* What to produce:
Would you give the number of lines below in which the string "tetradecenic" appears? Nothing else is needed.

*** Given information ***

1. 3R  3 Hydroxyacyl CoANADP oxidoreductase (RHACOAR101)
   3 oxo 4Z decenoyl CoA + H+ + Nicotinamide adenine dinucleotide phosphate - reduced ⇌ 3 Hydroxy 4Z decenoyl CoA + Nicotinamide adenine dinucleotide phosphate  (cytosol)

2. 3 hydroxyacyl Coa dehydratase   R  3 hydroxy  4Z  decenyl CoA (RECOAH26)
   3 Hydroxy 4Z decenoyl CoA ⇌ 2 trans 4 cis decadienoyl CoA + H2O  (cytosol)

3. R hydroxy phenyl acyl CoA thioesterase  C101 (RHACOAEP101)
   3 Hydroxy 4Z decenoyl CoA + H2O → 3 Hydroxy 4Z decenic acid + Coenzyme A + H+  (cytosol)
   Genes: k141_215_83

4. R 3 Hydroxyacid Acyl CoA Synthetase  C101 (ACSPHAC101)
   3 Hydroxy 4Z decenic acid + ATP + Coenzyme A → 3 Hydroxy 4Z decenoyl CoA + AMP + Diphosphate  (cytosol)

5. R  Hydroxyacyl CoANADP oxidoreductase (RHACOAR141d5)
   3 oxo 5Z tetradecenyl CoA + H+ + Nicotinamide adenine dinucleotide phosphate - reduced ⇌ 3 hydroxy 5Z tetradecenyl CoA + Nicotinamide adenine dinucleotide phosphate  (cytosol)

6. 3 hydroxyacyl Coa dehydratase   3R  3 hydroxy  5Z  tetradecenyl CoA (RECOAH23)
   3 hydroxy 5Z tetradecenyl CoA ⇌ H2O + Trans cis tetradeca 2 5 dienoyl CoA  (cytosol)

7. R hydroxy acyl CoA thioesterase  C141 (RHACOAE141d5)
   3 hydroxy 5Z tetradecenyl CoA + H2O → 3 hydroxy 5Z tetradecenic acid + Coenzyme A + H+  (cytosol)
   Genes: k141_215_83

8. R 3 Hydroxyacid Acyl CoA Synthetase  C141 (ACSPHAC141d5)
   3 hydroxy 5Z tetradecenic acid + ATP + Coenzyme A → 3 hydroxy 5Z tetradecenyl CoA + AMP + Diphosphate  (cytosol)

9. 3R  3 Hydroxyacyl CoANADP oxidoreductase (RHACOAR70)
   3 oxoheptanoyl CoA + H+ + Nicotinamide adenine dinucleotide phosphate - reduced ⇌ 3 Hydroxyheptanoyl CoA + Nicotinamide adenine dinucleotide phosphate  (cytosol)

10. 3 hydroxyacyl Coa dehydratase   3R  3 hydroxyheptanoyl CoA (RECOAH9)
   3 Hydroxyheptanoyl CoA ⇌ H2O + Hep 2 enoyl CoA  (cytosol)

11. R hydroxy acyl CoA thioesterase  C70 (RHACOAE70)
   3 Hydroxyheptanoyl CoA + H2O → 3 hydroxyheptanoic acid + Coenzyme A + H+  (cytosol)
   Genes: k141_215_83

12. R 3 Hydroxyacid Acyl CoA Synthetase  C70 (ACSPHAC70)
   3 hydroxyheptanoic acid + ATP + Coenzyme A → 3 Hydroxyheptanoyl CoA + AMP + Diphosphate  (cytosol)

13. 3R  3 Hydroxyacyl CoANADP oxidoreductase (RHACOAR90)
   3 Oxononanoyl CoA + H+ + Nicotinamide adenine dinucleotide phosphate - reduced ⇌ 3 Hydroxynonanoyl CoA + Nicotinamide adenine dinucleotide phosphate  (cytosol)

14. 3 hydroxyacyl Coa dehydratase   3R  3 hydroxynonanoyl CoA (RECOAH10)
   3 Hydroxynonanoyl CoA ⇌ H2O + Nona 2 enoyl CoA  (cytosol)

15. R hydroxy acyl CoA thioesterase  C90 (RHACOAE90)
   3 Hydroxynonanoyl CoA + H2O → 3 hydroxynonanoic acid + Coenzyme A + H+  (cytosol)
   Genes: k141_215_83

16. R 3 Hydroxyacid Acyl CoA Synthetase  C90 (ACSPHAC90)
   3 hydroxynonanoic acid + ATP + Coenzyme A → 3 Hydroxynonanoyl CoA + AMP + Diphosphate  (cytosol)

17. R  Hydroxyacyl CoANADP oxidoreductase (RHACOARP100)
   3 Oxophenyldecanoyl CoA + H+ + Nicotinamide adenine dinucleotide phosphate - reduced ⇌ 3 Hydroxyphenyldecanoyl CoA + Nicotinamide adenine dinucleotide phosphate  (cytosol)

***

* Result of the exercise:
2